### Your assignment
Each entry below is to be copied verbatim.

Start of Block

Glycerophospholipid metabolism in Tyzzerella nexilis DSM 1787
Subsystem of EMBL GEMs Tyzzerella nexilis DSM 1787, a genome-scale metabolic model of Tyzzerella nexilis DSM 1787. It holds 94 reactions and 13 genes.
The model file names no subsystems; reactions are grouped by the subsystem or pathway that their identifiers have in BiGG, VMH, KEGG or MetaCyc.

1. Diacylglycerol kinase (n-C12:0)
   1,2-Diacyl-sn-glycerol (didodecanoyl, n-C12:0) + ATP => ADP + H+ + 1,2-didodecanoyl-sn-glycerol 3-phosphate  (cytosol)
   Genes: WP_004614856.1

2. CDP-diacylglycerol synthetase (n-C12:0), EC 2.7.7.41
   CTP + H+ + 1,2-didodecanoyl-sn-glycerol 3-phosphate => CDP-1,2-didodecanoylglycerol + Diphosphate  (cytosol)
   Genes: AC6I4R_RS09900 or AC6I4R_RS07375

3. Phosphatidylglycerol synthase (n-C12:0), EC 2.7.8.5
   CDP-1,2-didodecanoylglycerol + Glycerol 3-phosphate => CMP + H+ + Phosphatidylglycerophosphate (didodecanoyl, n-C12:0)  (cytosol)
   Genes: AC6I4R_RS12785 or pgsA

4. Phosphatidylglycerol phosphate phosphatase (n-C14:0), EC 3.1.3.27
   H2O + Phosphatidylglycerophosphate (didodecanoyl, n-C12:0) => Phosphatidylglycerol (didodecanoyl, n-C12:0) + Phosphate  (cytosol)

5. Diacylglycerol kinase (n-C14:0)
   1,2-Diacyl-sn-glycerol (ditetradecanoyl, n-C14:0) + ATP => ADP + H+ + 1,2-ditetradecanoyl-sn-glycerol 3-phosphate  (cytosol)
   Genes: WP_004614856.1

6. CDP-diacylglycerol synthetase (n-C14:0), EC 2.7.7.41
   CTP + H+ + 1,2-ditetradecanoyl-sn-glycerol 3-phosphate => CDP-1,2-ditetradecanoylglycerol + Diphosphate  (cytosol)
   Genes: AC6I4R_RS09900 or AC6I4R_RS07375

7. Phosphatidylglycerol synthase (n-C14:0)
   CDP-1,2-ditetradecanoylglycerol + Glycerol 3-phosphate => CMP + H+ + Phosphatidylglycerophosphate (ditetradecanoyl, n-C14:0)  (cytosol)
   Genes: AC6I4R_RS12785 or pgsA

8. Phosphatidylglycerol phosphate phosphatase (n-C14:0)
   H2O + Phosphatidylglycerophosphate (ditetradecanoyl, n-C14:0) => Phosphatidylglycerol (ditetradecanoyl, n-C14:0) + Phosphate  (cytosol)

9. Diacylglycerol kinase (n-C14:1)
   1,2-Diacyl-sn-glycerol (ditetradec-7-enoyl, n-C14:1) + ATP => ADP + H+ + 1,2-ditetradec-7-enoyl-sn-glycerol 3-phosphate  (cytosol)
   Genes: WP_004614856.1

10. CDP-diacylglycerol synthetase (n-C14:1), EC 2.7.7.41
   CTP + H+ + 1,2-ditetradec-7-enoyl-sn-glycerol 3-phosphate => CDP-1,2-ditetradec-7-enoylglycerol + Diphosphate  (cytosol)
   Genes: AC6I4R_RS07375

11. Phosphatidylglycerol synthase (n-C14:1)
   CDP-1,2-ditetradec-7-enoylglycerol + Glycerol 3-phosphate => CMP + H+ + Phosphatidylglycerophosphate (ditetradec-7-enoyl, n-C14:1)  (cytosol)
   Genes: AC6I4R_RS12785

12. Phosphatidylglycerol phosphate phosphatase (n-C14:1)
   H2O + Phosphatidylglycerophosphate (ditetradec-7-enoyl, n-C14:1) => Phosphatidylglycerol (ditetradec-7-enoyl, n-C14:1) + Phosphate  (cytosol)

13. Diacylglycerol kinase (n-C16:0), EC 2.7.1.107
   1,2-Diacyl-sn-glycerol (dihexadecanoyl, n-C16:0) + ATP => ADP + H+ + 1,2-dihexadecanoyl-sn-glycerol 3-phosphate  (cytosol)
   Genes: WP_004614856.1

14. CDP-diacylglycerol synthetase (n-C16:0), EC 2.7.7.41
   CTP + H+ + 1,2-dihexadecanoyl-sn-glycerol 3-phosphate => CDP-1,2-dihexadecanoylglycerol + Diphosphate  (cytosol)
   Genes: AC6I4R_RS09900 or AC6I4R_RS07375

15. Phosphatidylglycerol synthase (n-C16:0), EC 2.7.8.5
   CDP-1,2-dihexadecanoylglycerol + Glycerol 3-phosphate => CMP + H+ + Phosphatidylglycerophosphate (dihexadecanoyl, n-C16:0)  (cytosol)
   Genes: AC6I4R_RS12785 or pgsA

16. Phosphatidylglycerol phosphate phosphatase (n-C16:0), EC 3.1.3.27
   H2O + Phosphatidylglycerophosphate (dihexadecanoyl, n-C16:0) => Phosphatidylglycerol (dihexadecanoyl, n-C16:0) + Phosphate  (cytosol)

17. Diacylglycerol kinase (n-C16:1)
   1,2-Diacyl-sn-glycerol (dihexadec-9-enoyl, n-C16:1) + ATP => ADP + H+ + 1,2-dihexadec-9-enoyl-sn-glycerol 3-phosphate  (cytosol)
   Genes: WP_004614856.1

18. CDP-diacylglycerol synthetase (n-C16:1), EC 2.7.7.41
   CTP + H+ + 1,2-dihexadec-9-enoyl-sn-glycerol 3-phosphate => CDP-1,2-dihexadec-9-enoylglycerol + Diphosphate  (cytosol)
   Genes: AC6I4R_RS09900 or AC6I4R_RS07375

19. Phosphatidylglycerol synthase (n-C16:1), EC 2.7.8.5
   CDP-1,2-dihexadec-9-enoylglycerol + Glycerol 3-phosphate => CMP + H+ + Phosphatidylglycerophosphate (dihexadec-9-enoyl, n-C16:1)  (cytosol)
   Genes: AC6I4R_RS12785 or pgsA

20. Phosphatidylglycerol phosphate phosphatase (n-C16:1), EC 3.1.3.27
   H2O + Phosphatidylglycerophosphate (dihexadec-9-enoyl, n-C16:1) => Phosphatidylglycerol (dihexadec-9-enoyl, n-C16:1) + Phosphate  (cytosol)

21. Diacylglycerol kinase (n-C18:0)
   1,2-Diacyl-sn-glycerol (dioctadecanoyl, n-C18:0) + ATP => ADP + H+ + 1,2-dioctadecanoyl-sn-glycerol 3-phosphate  (cytosol)
   Genes: WP_004614856.1

22. CDP-diacylglycerol synthetase (n-C18:0), EC 2.7.7.41
   CTP + H+ + 1,2-dioctadecanoyl-sn-glycerol 3-phosphate => CDP-1,2-dioctadecanoylglycerol + Diphosphate  (cytosol)
   Genes: AC6I4R_RS09900 or AC6I4R_RS07375

23. Phosphatidylglycerol synthase (n-C18:0), EC 2.7.8.5
   CDP-1,2-dioctadecanoylglycerol + Glycerol 3-phosphate => CMP + H+ + Phosphatidylglycerophosphate (dioctadecanoyl, n-C18:0)  (cytosol)
   Genes: AC6I4R_RS12785 or pgsA

24. Phosphatidylglycerol phosphate phosphatase (n-C18:0), EC 3.1.3.27
   H2O + Phosphatidylglycerophosphate (dioctadecanoyl, n-C18:0) => Phosphatidylglycerol (dioctadecanoyl, n-C18:0) + Phosphate  (cytosol)

25. Diacylglycerol kinase (n-C18:1)
   1,2-Diacyl-sn-glycerol (dioctadec-11-enoyl, n-C18:1) + ATP => ADP + H+ + 1,2-dioctadec-11-enoyl-sn-glycerol 3-phosphate  (cytosol)
   Genes: WP_004614856.1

End of Block

### Result
Glycerophospholipid metabolism in Tyzzerella nexilis DSM 1787
Subsystem of EMBL GEMs Tyzzerella nexilis DSM 1787, a genome-scale metabolic model of Tyzzerella nexilis DSM 1787. It holds 94 reactions and 13 genes.
The model file names no subsystems; reactions are grouped by the subsystem or pathway that their identifiers have in BiGG, VMH, KEGG or MetaCyc.

1. Diacylglycerol kinase (n-C12:0)
   1,2-Diacyl-sn-glycerol (didodecanoyl, n-C12:0) + ATP => ADP + H+ + 1,2-didodecanoyl-sn-glycerol 3-phosphate  (cytosol)
   Genes: WP_004614856.1

2. CDP-diacylglycerol synthetase (n-C12:0), EC 2.7.7.41
   CTP + H+ + 1,2-didodecanoyl-sn-glycerol 3-phosphate => CDP-1,2-didodecanoylglycerol + Diphosphate  (cytosol)
   Genes: AC6I4R_RS09900 or AC6I4R_RS07375

3. Phosphatidylglycerol synthase (n-C12:0), EC 2.7.8.5
   CDP-1,2-didodecanoylglycerol + Glycerol 3-phosphate => CMP + H+ + Phosphatidylglycerophosphate (didodecanoyl, n-C12:0)  (cytosol)
   Genes: AC6I4R_RS12785 or pgsA

4. Phosphatidylglycerol phosphate phosphatase (n-C14:0), EC 3.1.3.27
   H2O + Phosphatidylglycerophosphate (didodecanoyl, n-C12:0) => Phosphatidylglycerol (didodecanoyl, n-C12:0) + Phosphate  (cytosol)

5. Diacylglycerol kinase (n-C14:0)
   1,2-Diacyl-sn-glycerol (ditetradecanoyl, n-C14:0) + ATP => ADP + H+ + 1,2-ditetradecanoyl-sn-glycerol 3-phosphate  (cytosol)
   Genes: WP_004614856.1

6. CDP-diacylglycerol synthetase (n-C14:0), EC 2.7.7.41
   CTP + H+ + 1,2-ditetradecanoyl-sn-glycerol 3-phosphate => CDP-1,2-ditetradecanoylglycerol + Diphosphate  (cytosol)
   Genes: AC6I4R_RS09900 or AC6I4R_RS07375

7. Phosphatidylglycerol synthase (n-C14:0)
   CDP-1,2-ditetradecanoylglycerol + Glycerol 3-phosphate => CMP + H+ + Phosphatidylglycerophosphate (ditetradecanoyl, n-C14:0)  (cytosol)
   Genes: AC6I4R_RS12785 or pgsA

8. Phosphatidylglycerol phosphate phosphatase (n-C14:0)
   H2O + Phosphatidylglycerophosphate (ditetradecanoyl, n-C14:0) => Phosphatidylglycerol (ditetradecanoyl, n-C14:0) + Phosphate  (cytosol)

9. Diacylglycerol kinase (n-C14:1)
   1,2-Diacyl-sn-glycerol (ditetradec-7-enoyl, n-C14:1) + ATP => ADP + H+ + 1,2-ditetradec-7-enoyl-sn-glycerol 3-phosphate  (cytosol)
   Genes: WP_004614856.1

10. CDP-diacylglycerol synthetase (n-C14:1), EC 2.7.7.41
   CTP + H+ + 1,2-ditetradec-7-enoyl-sn-glycerol 3-phosphate => CDP-1,2-ditetradec-7-enoylglycerol + Diphosphate  (cytosol)
   Genes: AC6I4R_RS07375

11. Phosphatidylglycerol synthase (n-C14:1)
   CDP-1,2-ditetradec-7-enoylglycerol + Glycerol 3-phosphate => CMP + H+ + Phosphatidylglycerophosphate (ditetradec-7-enoyl, n-C14:1)  (cytosol)
   Genes: AC6I4R_RS12785

12. Phosphatidylglycerol phosphate phosphatase (n-C14:1)
   H2O + Phosphatidylglycerophosphate (ditetradec-7-enoyl, n-C14:1) => Phosphatidylglycerol (ditetradec-7-enoyl, n-C14:1) + Phosphate  (cytosol)

13. Diacylglycerol kinase (n-C16:0), EC 2.7.1.107
   1,2-Diacyl-sn-glycerol (dihexadecanoyl, n-C16:0) + ATP => ADP + H+ + 1,2-dihexadecanoyl-sn-glycerol 3-phosphate  (cytosol)
   Genes: WP_004614856.1

14. CDP-diacylglycerol synthetase (n-C16:0), EC 2.7.7.41
   CTP + H+ + 1,2-dihexadecanoyl-sn-glycerol 3-phosphate => CDP-1,2-dihexadecanoylglycerol + Diphosphate  (cytosol)
   Genes: AC6I4R_RS09900 or AC6I4R_RS07375

15. Phosphatidylglycerol synthase (n-C16:0), EC 2.7.8.5
   CDP-1,2-dihexadecanoylglycerol + Glycerol 3-phosphate => CMP + H+ + Phosphatidylglycerophosphate (dihexadecanoyl, n-C16:0)  (cytosol)
   Genes: AC6I4R_RS12785 or pgsA

16. Phosphatidylglycerol phosphate phosphatase (n-C16:0), EC 3.1.3.27
   H2O + Phosphatidylglycerophosphate (dihexadecanoyl, n-C16:0) => Phosphatidylglycerol (dihexadecanoyl, n-C16:0) + Phosphate  (cytosol)

17. Diacylglycerol kinase (n-C16:1)
   1,2-Diacyl-sn-glycerol (dihexadec-9-enoyl, n-C16:1) + ATP => ADP + H+ + 1,2-dihexadec-9-enoyl-sn-glycerol 3-phosphate  (cytosol)
   Genes: WP_004614856.1

18. CDP-diacylglycerol synthetase (n-C16:1), EC 2.7.7.41
   CTP + H+ + 1,2-dihexadec-9-enoyl-sn-glycerol 3-phosphate => CDP-1,2-dihexadec-9-enoylglycerol + Diphosphate  (cytosol)
   Genes: AC6I4R_RS09900 or AC6I4R_RS07375

19. Phosphatidylglycerol synthase (n-C16:1), EC 2.7.8.5
   CDP-1,2-dihexadec-9-enoylglycerol + Glycerol 3-phosphate => CMP + H+ + Phosphatidylglycerophosphate (dihexadec-9-enoyl, n-C16:1)  (cytosol)
   Genes: AC6I4R_RS12785 or pgsA

20. Phosphatidylglycerol phosphate phosphatase (n-C16:1), EC 3.1.3.27
   H2O + Phosphatidylglycerophosphate (dihexadec-9-enoyl, n-C16:1) => Phosphatidylglycerol (dihexadec-9-enoyl, n-C16:1) + Phosphate  (cytosol)

21. Diacylglycerol kinase (n-C18:0)
   1,2-Diacyl-sn-glycerol (dioctadecanoyl, n-C18:0) + ATP => ADP + H+ + 1,2-dioctadecanoyl-sn-glycerol 3-phosphate  (cytosol)
   Genes: WP_004614856.1

22. CDP-diacylglycerol synthetase (n-C18:0), EC 2.7.7.41
   CTP + H+ + 1,2-dioctadecanoyl-sn-glycerol 3-phosphate => CDP-1,2-dioctadecanoylglycerol + Diphosphate  (cytosol)
   Genes: AC6I4R_RS09900 or AC6I4R_RS07375

23. Phosphatidylglycerol synthase (n-C18:0), EC 2.7.8.5
   CDP-1,2-dioctadecanoylglycerol + Glycerol 3-phosphate => CMP + H+ + Phosphatidylglycerophosphate (dioctadecanoyl, n-C18:0)  (cytosol)
   Genes: AC6I4R_RS12785 or pgsA

24. Phosphatidylglycerol phosphate phosphatase (n-C18:0), EC 3.1.3.27
   H2O + Phosphatidylglycerophosphate (dioctadecanoyl, n-C18:0) => Phosphatidylglycerol (dioctadecanoyl, n-C18:0) + Phosphate  (cytosol)

25. Diacylglycerol kinase (n-C18:1)
   1,2-Diacyl-sn-glycerol (dioctadec-11-enoyl, n-C18:1) + ATP => ADP + H+ + 1,2-dioctadec-11-enoyl-sn-glycerol 3-phosphate  (cytosol)
   Genes: WP_004614856.1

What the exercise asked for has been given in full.